Date of this Version
GSA Bulletin; March/April 2020; v. 132; no. 3/4; p. 863–883
In 1979, S. Uyeda and H. Kanamori proposed a tectonic model with two end members of a subduction-boundary continuum: the “Chilean” type (shallow dip of the subducting plate, great thrust events, compression, and uplift of the overriding plate) and a “Mariana” type (steep dip of the subducting plate, no great thrust events, tension, and no uplift). This concept has been used to explain variable rates of Quaternary uplift around the Pacific Rim, yet no uplift rates have been determined for the Mariana Islands themselves, one of the end members in this model. We studied the late Quaternary Tanapag Limestone, which rims much of the eastern and southern coasts of Saipan, Northern Mariana Islands, with elevations of ∼13 m to ∼30 m. Samples from 12 well-preserved corals (Acropora, Porites, and Goniastrea) yielded U-series ages ranging from ca. 134 ka to ca. 126 ka. These ages correlate the emergent reef of the Tanapag Limestone with the last interglacial period, when sea level was several meters above present. Ages and measured reef elevations from the Tanapag Limestone, along with paleo–sea-level data, yield relatively low late Quaternary uplift rates of 0.002–0.19 m/k.y., consistent with the Uyeda-Kanamori model.
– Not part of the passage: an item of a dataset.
Genes (337): AAK1, ABL1, ABL2, ACVR1, ACVR1B, ACVR2A, ACVRL1, AKT1, AKT2, AKT3, ALK, ANKK1, AURKA, AURKB, AXL, BLK, BMP2K, BMPR1A, BMPR1B, BMPR2, BMX, BRAF, BRD2, BRD4, BRDT, BRSK1, BTK, BUB1, CAMK1, CAMK1D, CAMK1G, CAMK2A, CAMK2B, CAMK2D, CAMK2G, CAMK4, CAMKK1, CAMKK2, CASK, CDC42BPA, CDC42BPG, CDC7, CDK1, CDK11A, CDK11B, CDK12, CDK13, CDK14, CDK16, CDK17, CDK18, CDK19, CDK2, CDK3, CDK4, CDK5, CDK6, CDK7, CDK8, CDK9, CDKL1, CHEK1, CHEK2, CHUK, CILK1, CIT, CLK1, CLK2, CLK3, CLK4, CSF1R, CSK, CSNK1A1, CSNK1A1L, CSNK1D, CSNK1E, CSNK1G1, CSNK1G2, CSNK1G3, CSNK2A1, CSNK2A2, DAPK1, DAPK2, DAPK3, DCLK3, DDR1, DMPK, DYRK1A, DYRK1B, DYRK2, DYRK4, EGFR, EIF2AK1, EIF2AK2, EIF2AK3, EIF2AK4, EPHA1, EPHA2, EPHA3, EPHA4, EPHA5, EPHA6, EPHA7, EPHA8, EPHB1, EPHB2, EPHB3, EPHB4, ERBB4, ERN1, FER, FES, FGFR1, FGFR2, FGFR3, FGFR4, FGR, FLT1, FLT3, FLT4, FRK, FYN, GAK, GRK1, GRK2, GRK3, GRK4, GRK5, GRK6, GSK3B, HCK, HIPK1, HIPK2, HIPK3, HIPK4, HUNK, IGF1R, IKBKB, IKBKE, INSR, INSRR, IRAK1, IRAK3, IRAK4, ITK, JAK2, JAK3, KDR, KIT, LATS1, LATS2, LCK, LIMK1, LIMK2, LRRK2, LTK, LYN, MAP2K1, MAP2K2, MAP2K6, MAP3K11, MAP3K12, MAP3K13, MAP3K14, MAP3K15, MAP3K2, MAP3K20, MAP3K5, MAP3K7, MAP3K9, MAP4K1, MAP4K2, MAP4K5, MAPK1, MAPK10, MAPK11, MAPK12, MAPK13, MAPK14, MAPK15, MAPK3, MAPK4, MAPK6, MAPK7, MAPK8, MAPK9, MAPKAPK2, MAPKAPK5, MARK1, MARK2, MARK3, MAST1, MAST3, MAST4, MASTL, MELK, MERTK, MET, MINK1, MLKL, MST1R, MUSK, MYLK, MYLK2, MYLK3, MYLK4, MYO3A, MYO3B, NEK1, NEK11, NEK2, NEK3, NEK4, NEK5, NEK8, NEK9, NLK, NTRK1, NTRK3, NUAK1, NUAK2, OXSR1, PAK4, PAK5, PAK6, PASK, PDGFRB, PDPK1, PHKG1, PHKG2, PIM1, PIM2, PIM3, PINK1, PKN1, PKN2, PLK1, PLK3, PLK4, PNCK, PRKAA1, PRKAA2, PRKACA, PRKACB, PRKACG, PRKCA, PRKCB, PRKCD, PRKCE, PRKCG, PRKCH, PRKCI, PRKCQ, PRKCZ, PRKD1, PRKD2, PRKD3, PRKG1, PRKG2, PRKX, PSKH1, PTK2, PTK6, RET, RIOK2, RIPK1, RIPK2, RIPK3, RIPK4, ROCK1, ROCK2, ROS1, RPS6KA1, RPS6KA2, RPS6KA3, RPS6KA4, RPS6KA5, RPS6KA6, RPS6KB1, SBK1, SGK1, SGK2, SGK3, SIK1, SIK2, SIK3, SLK, SNRK, SRC, SRMS, SRPK1, SRPK2, SRPK3, STK16, STK24, STK25, STK26, STK3, STK32A, STK32B, STK32C, STK33, STK38, STK38L, STK39, STK4, STRADA, SYK, TAOK1, TAOK2, TAOK3, TBK1, TEC, TEK, TESK1, TESK2, TGFBR1, TGFBR2, TLK1, TNIK, TNK1, TNK2, TNNI3K, TRIB1, TSSK1B, TSSK3, TXK, TYK2, TYRO3, ULK1, ULK2, ULK3, VRK1, VRK2, WEE1, YES1, ZAP70
Column: 41467_2020_16271_MOESM4_ESM.xlsx-Suppl_data_1-Kinase_HR_name; 41467_2020_16271_MOESM4_ESM.xlsx-Sheet2-HR_name
Caption: Supplementary Data 1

A review of data from other localities near subduction zones around the Pacific Basin, however, indicates that many coastlines do not fit the model. Uplift rates along the Chilean coast are predicted to be relatively high, but field studies indicate they are low. On some coastlines, relatively high uplift rates are better explained by subduction of seamounts or submarine ridges rather than subduction zone geometry. Despite the low long-term uplift rate on Saipan, the island also hosts an emergent, low-elevation (+3.9–4.0 m) reef with corals in growth position below a notch (+4.2 m). The corals are dated to 3.9–3.1 ka. The occurrence of this young, emergent reef is likely not due to tectonic uplift; instead, it is interpreted to be the result of glacial isostatic adjustment processes after the end of the last glacial period. Our findings are consistent with similar observations on tectonically stable or slowly uplifting islands elsewhere in the equatorial Pacific Ocean and agree with numerical models of a higher-than-present Holocene sea level in this region due to glacial isostatic adjustment processes.